Thymidylate biosynthesis in Planctopirus limnophila DSM 3776

Genome GCF_000092105.1 (Planctomycetota); 3 of 7 orthologous groups present.

- Dcd, dCTP deaminase (COG0717; EC 3.5.4.13): PLIM_RS03270 (WP_230849384.1, 214 aa)
  dCTP + H2O + H(+) = dUTP + NH4(+)
- ThyX, Thymidylate synthase, FAD-dependent (COG1351; EC 2.1.1.148): PLIM_RS00080 (WP_013108298.1, 313 aa)
  dUMP + (6R)-5,10-methylene-5,6,7,8-tetrahydrofolate + NADPH + H(+) = dTMP + (6S)-5,6,7,8-tetrahydrofolate + NADP(+)
- Tmk, Thymidylate kinase (COG0125; EC 2.7.4.9): PLIM_RS11365 (WP_013110466.1, 236 aa)
  dTMP + ATP = dTDP + ADP
Not found in this genome: NrdD (COG1328), Dut (COG0756), Dut2 (COG4508), ThyA (COG0207)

WHAT YOU SHOULD DO. Reproduce the material in full. Keep it identical to the original.

RESULT OF THIS EXERCISE.
Thymidylate biosynthesis in Planctopirus limnophila DSM 3776

Genome GCF_000092105.1 (Planctomycetota); 3 of 7 orthologous groups present.

- Dcd, dCTP deaminase (COG0717; EC 3.5.4.13): PLIM_RS03270 (WP_230849384.1, 214 aa)
  dCTP + H2O + H(+) = dUTP + NH4(+)
- ThyX, Thymidylate synthase, FAD-dependent (COG1351; EC 2.1.1.148): PLIM_RS00080 (WP_013108298.1, 313 aa)
  dUMP + (6R)-5,10-methylene-5,6,7,8-tetrahydrofolate + NADPH + H(+) = dTMP + (6S)-5,6,7,8-tetrahydrofolate + NADP(+)
- Tmk, Thymidylate kinase (COG0125; EC 2.7.4.9): PLIM_RS11365 (WP_013110466.1, 236 aa)
  dTMP + ATP = dTDP + ADP
Not found in this genome: NrdD (COG1328), Dut (COG0756), Dut2 (COG4508), ThyA (COG0207)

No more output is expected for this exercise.